» THE INPUT
##########
# PCP4
Organism: Homo sapiens
Identifier: P48539
Protein name: Calmodulin regulator protein PCP4

Regulation collected from pathway and interaction resources:
- RORA (Nuclear receptor ROR-alpha) induces transcription of PCP4 [SIGNOR; PMID 19381306]
- Binding partners, no direction known: CALM1 [HINT, HPRD; PMID 27876793, 14551202]

Intercellular roles and location: intracellular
##########
» PROBLEM DESCRIPTION
Repeat the data. Keep every word the same.

» OUTPUT FOR THIS EXERCISE
# PCP4
Organism: Homo sapiens
Identifier: P48539
Protein name: Calmodulin regulator protein PCP4

Regulation collected from pathway and interaction resources:
- RORA (Nuclear receptor ROR-alpha) induces transcription of PCP4 [SIGNOR; PMID 19381306]
- Binding partners, no direction known: CALM1 [HINT, HPRD; PMID 27876793, 14551202]

Intercellular roles and location: intracellular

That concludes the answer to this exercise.